Historically, PJM’s peak hours have always occurred during hottest summer days: the elevated air-conditioning load sets the peak. And as you can see, the peak hours usually occur in the afternoons, from 2-6pm: this is the time when families come home, turn their A/C on full blast, and supplement the normal C&I load with additional residential consumption. Finally, by rule, each of PJM’s 5CPs comes on a separate day and must occur between June and September. A winter peak will not contribute to a PLC under the current tariff.

To see how an end-user is affected, let’s use a hypothetical example of a 50,000 square-foot office building in in northern New Jersey, 100 Main Street. Its hypothetical Peak Load Contribution is as follows:

2017’s Peak Load Hours

Total Grid Consumption

100 Main Street’s Load at this hour

Wed., July 19th from 5-6pm

145,331 MW

237 kW

Thurs., July 20th from 4-5pm

145,097 MW

276 kW

Fri., July 21st from 4-5pm

142,003 MW

269 kW

Mon., June 12th from 5-6pm

140,660 MW

230 kW

Tues., June 13th from 4-5pm

138,365 MW

262 kW

 

100 Main Street’s PLC:

254.8 kW

Source: https://www.pjm.com/-/media/planning/res-adeq/load-forecast/summer-2017-pjm-5cps-and-w-n-zonal-peaks.ashx?la=en

Once a customer’s Peak Load Contribution is set, that charge will begin to show up on its electric bill every month beginning the next June; Capacity charges are offset by a year. Additionally, these Capacity costs are ratcheted. Unlike utility demand charges, which usually reset every month, PJM’s demand charges stay at the same level all year round – even during the winter, when many customer’s loads are much lower.

PJM’s Network Transmission (NITS) charges can be assessed in a similar manner. These NITS charges, which pay for transmission operation, maintenance, and upgrades across the PJM territory, are based on the customer’s kW during the single highest peak load in a customer’s zone. (Most zones correspond to utility boundaries.) The charges vary greatly from zone-to-zone: each zone has their own rules for how they calculate the NITS contribution and the overlap between RTO and zonal CPs depends greatly on the zone.  Winter peaking areas (typically rural parts of PA or OH) will have less overlap between their zonal CP and the PJM CPs.  In PECO zone, which comprises Philadelphia, the Network Transmission cost is $1.75 per kW each month; in PSE&G, the Network Transmission cost is $10.08 per kW, each month. PSE&G customers tend to pay the highest prices in the PJM network, year after year.

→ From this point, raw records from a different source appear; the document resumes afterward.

A KEGG organism pathway
Organism: Streptomyces sp. PBH53 (Prokaryotes > Bacteria > Actinomycetota > Streptomyces)

[Reaction sequence 1]
1. ADP => dADP. dADP + Thioredoxin disulfide + H2O <=> Thioredoxin + ADP (R02017, EC 1.17.4.1). Catalysed by ribonucleoside-diphosphate reductase alpha chain: QR97_01600, QR97_23920; ribonucleoside-diphosphate reductase beta chain: QR97_01605.
2. dADP <=> dATP. ATP + dADP <=> ADP + dATP (R01137, EC 2.7.4.6). Catalysed by nucleoside-diphosphate kinase: QR97_03380, QR97_12565.
3. New starting compound: GDP => dGDP. dGDP + Thioredoxin disulfide + H2O <=> GDP + Thioredoxin (R02019, EC 1.17.4.1). Catalysed by ribonucleoside-diphosphate reductase alpha chain: QR97_01600, QR97_23920; ribonucleoside-diphosphate reductase beta chain: QR97_01605.
4. dGDP <=> dGTP. ATP + dGDP <=> ADP + dGTP (R01857, EC 2.7.4.6). Catalysed by nucleoside-diphosphate kinase: QR97_03380, QR97_12565.
5. New starting compound: CDP => dCDP. dCDP + Thioredoxin disulfide + H2O <=> Thioredoxin + CDP (R02024, EC 1.17.4.1). Catalysed by ribonucleoside-diphosphate reductase alpha chain: QR97_01600, QR97_23920; ribonucleoside-diphosphate reductase beta chain: QR97_01605.
6. dCDP <=> dCTP. ATP + dCDP <=> ADP + dCTP (R02326, EC 2.7.4.6). Catalysed by nucleoside-diphosphate kinase: QR97_03380, QR97_12565.
7. New starting compound: UDP <=> dUDP. dUDP + Thioredoxin disulfide + H2O <=> Thioredoxin + UDP (R02018, EC 1.17.4.1). Catalysed by ribonucleoside-diphosphate reductase alpha chain: QR97_01600, QR97_23920; ribonucleoside-diphosphate reductase beta chain: QR97_01605.
8. dUDP <=> dUTP. ATP + dUDP <=> ADP + dUTP (R02331, EC 2.7.4.6). Catalysed by nucleoside-diphosphate kinase: QR97_03380, QR97_12565.

[Reaction sequence 2]
1. UDP <=> dUDP. Reaction R02018 (QR97_01600, QR97_23920, QR97_01605), as in step 7 of reaction sequence 1.
2. dUDP <=> dUTP. Reaction R02331 (QR97_03380, QR97_12565), as in step 8 of reaction sequence 1.
3. dUTP => dUMP. dUTP + H2O <=> dUMP + Diphosphate (R02100, EC 3.6.1.23). Catalysed by dUTP diphosphatase: QR97_23630.
4. dUMP => dTMP. 5,10-Methylenetetrahydrofolate + dUMP + NADPH + H+ <=> Tetrahydrofolate + dTMP + NADP+ (R06613, EC 2.1.1.148). Catalysed by thymidylate synthase (FAD): QR97_00020.
5. dTMP => dTDP. ATP + dTMP <=> ADP + dTDP (R02094, EC 2.7.4.9). Catalysed by dTMP kinase: QR97_12925.
6. dTDP <=> dTTP. ATP + dTDP <=> ADP + dTTP (R02093, EC 2.7.4.6). Catalysed by nucleoside-diphosphate kinase: QR97_03380, QR97_12565.

[Reaction sequence 3]
1. IMP => Xanthosine 5'-phosphate. IMP + NAD+ + H2O <=> Xanthosine 5'-phosphate + NADH + H+ (R01130, EC 1.1.1.205). Catalysed by IMP dehydrogenase: QR97_05635, QR97_05640.
2. Xanthosine 5'-phosphate => GMP. ATP + Xanthosine 5'-phosphate + Ammonia <=> AMP + Diphosphate + GMP (R01230, EC 6.3.5.2). Catalysed by GMP synthase (glutamine-hydrolysing): guaA (QR97_25010). Alternatively: ATP + Xanthosine 5'-phosphate + L-Glutamine + H2O <=> AMP + Diphosphate + GMP + L-Glutamate (R01231, EC 6.3.5.2). Catalysed by GMP synthase (glutamine-hydrolysing): guaA.
3. GMP <=> GDP. ATP + GMP <=> ADP + GDP (R00332, EC 2.7.4.8). Catalysed by guanylate kinase: QR97_29795.
4. GDP <=> GTP. ATP + GDP <=> ADP + GTP (R00330, EC 2.7.4.6). Catalysed by nucleoside-diphosphate kinase: QR97_03380, QR97_12565.

[Reaction sequence 4]
1. UMP <=> UDP. ATP + UMP <=> ADP + UDP (R00158, EC 2.7.4.22). Catalysed by uridylate kinase: QR97_09710.
2. UDP <=> UTP. ATP + UDP <=> ADP + UTP (R00156, EC 2.7.4.6). Catalysed by nucleoside-diphosphate kinase: QR97_03380, QR97_12565.
3. UTP => CTP. ATP + UTP + Ammonia <=> ADP + Orthophosphate + CTP (R00571, EC 6.3.4.2). Catalysed by CTP synthase: QR97_10675. Alternatively: ATP + UTP + L-Glutamine + H2O <=> ADP + Orthophosphate + CTP + L-Glutamate (R00573, EC 6.3.4.2). Catalysed by CTP synthase: QR97_10675.
4. CTP <=> CDP. ATP + CDP <=> ADP + CTP (R00570, EC 2.7.4.6). Catalysed by nucleoside-diphosphate kinase: QR97_03380, QR97_12565.

[Reaction sequence 5]
1. AMP => IMP. Reaction R00181. No gene of this genome is placed on this step.
2. IMP => Inosine. IMP + H2O <=> Inosine + Orthophosphate (R01126, EC 3.1.3.5). Catalysed by 5'-nucleotidase: QR97_18220; 5'-nucleotidase: QR97_07220.
3. From the substrate of step 1: AMP => Adenosine. AMP + H2O <=> Adenosine + Orthophosphate (R00183, EC 3.1.3.5). Catalysed by 5'-nucleotidase: QR97_18220; 5'-nucleotidase: QR97_07220.
4. Adenosine => Inosine. Adenosine + H2O <=> Inosine + Ammonia (R01560, EC 3.5.4.4). Catalysed by adenosine deaminase: QR97_06135, QR97_14550, QR97_36150, QR97_38190; purine-nucleoside/S-methyl-5'-thioadenosine phosphorylase / adenosine deaminase: QR97_26275.
5. Inosine <=> Hypoxanthine. Inosine + Orthophosphate <=> Hypoxanthine + alpha-D-Ribose 1-phosphate (R01863, EC 2.4.2.1). Catalysed by purine-nucleoside phosphorylase: QR97_05525; purine-nucleoside/S-methyl-5'-thioadenosine phosphorylase / adenosine deaminase: QR97_26275.
6. Hypoxanthine => Xanthine. Hypoxanthine + NAD+ + H2O <=> Xanthine + NADH + H+ (R01768, EC 1.17.1.4). Catalysed by xanthine dehydrogenase YagR molybdenum-binding subunit: QR97_34450, QR97_36625; xanthine dehydrogenase YagS FAD-binding subunit: QR97_34455, QR97_36630; xanthine dehydrogenase YagT iron-sulfur-binding subunit: QR97_34460, QR97_36635.
7. Xanthine => Urate. Xanthine + NAD+ + H2O <=> Urate + NADH + H+ (R02103, EC 1.17.1.4). Catalysed by xanthine dehydrogenase YagR molybdenum-binding subunit: QR97_34450, QR97_36625; xanthine dehydrogenase YagS FAD-binding subunit: QR97_34455, QR97_36630; xanthine dehydrogenase YagT iron-sulfur-binding subunit: QR97_34460, QR97_36635.

[Reaction sequence 6]
1. IMP => N6-(1,2-Dicarboxyethyl)-AMP. GTP + IMP + L-Aspartate <=> GDP + Orthophosphate + N6-(1,2-Dicarboxyethyl)-AMP (R01135, EC 6.3.4.4). Catalysed by adenylosuccinate synthase: QR97_11775.
2. N6-(1,2-Dicarboxyethyl)-AMP => AMP. N6-(1,2-Dicarboxyethyl)-AMP <=> Fumarate + AMP (R01083, EC 4.3.2.2). Catalysed by adenylosuccinate lyase: QR97_20035.
3. AMP <=> ADP. ATP + AMP <=> 2 ADP (R00127, EC 2.7.4.3). Catalysed by adenylate kinase: QR97_05885.
4. ADP <=> ATP. ATP + NDP <=> ADP + Nucleoside triphosphate (R00331, EC 2.7.4.6). Catalysed by nucleoside-diphosphate kinase: QR97_03380, QR97_12565.

[Reaction sequence 7]
1. GMP => Guanosine. GMP + H2O <=> Guanosine + Orthophosphate (R01227, EC 3.1.3.5). Catalysed by 5'-nucleotidase: QR97_18220; 5'-nucleotidase: QR97_07220.
2. Guanosine <=> Guanine. Guanosine + Orthophosphate <=> Guanine + alpha-D-Ribose 1-phosphate (R02147, EC 2.4.2.1). Catalysed by purine-nucleoside phosphorylase: QR97_05525; purine-nucleoside/S-methyl-5'-thioadenosine phosphorylase / adenosine deaminase: QR97_26275.
3. Guanine => Xanthine. Reaction R01676. No gene of this genome is placed on this step.
4. Xanthine => Urate. Reaction R02103 (QR97_34450, QR97_36625, QR97_34455, QR97_36630, QR97_34460, QR97_36635), as in step 7 of reaction sequence 5.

While Network Transmission peaks can occur during any month of the year, they have tended to occur at roughly the same time of the year as capacity peaks:

“If these PJM demand charges are so costly, why don’t I know about them?”

This is a common question by facilities managers – and for good reason. In deregulated energy markets, which comprise almost all of the PJM territory, the PJM Capacity and Network Transmission charges are very often “blended” in to the customer’s 3rd party electricity supply bill – meaning that most customers have no idea whatsoever that they exist.

This is not an insurmountable problem. When customers are re-negotiating your supply contract, they can insist that suppliers itemize each component of the customer’s costs on a line-by-line basis, so that customers can home in on those PJM demand charges, and reduce them.

Many large end-users, such as manufacturing plants and university campuses, do just this: they monitor their PJM peak hours very closely because they understand how much those five peak hours cost. Additionally, many customers look to energy-efficient and load shifting technologies to reduce their PJM Capacity and Network Transmission obligations: such technologies include high-efficiency cooling systems, LED lighting, thermal energy storage, batteries, peak load management and demand response services. There’s no reason that every customer can’t be this savvy.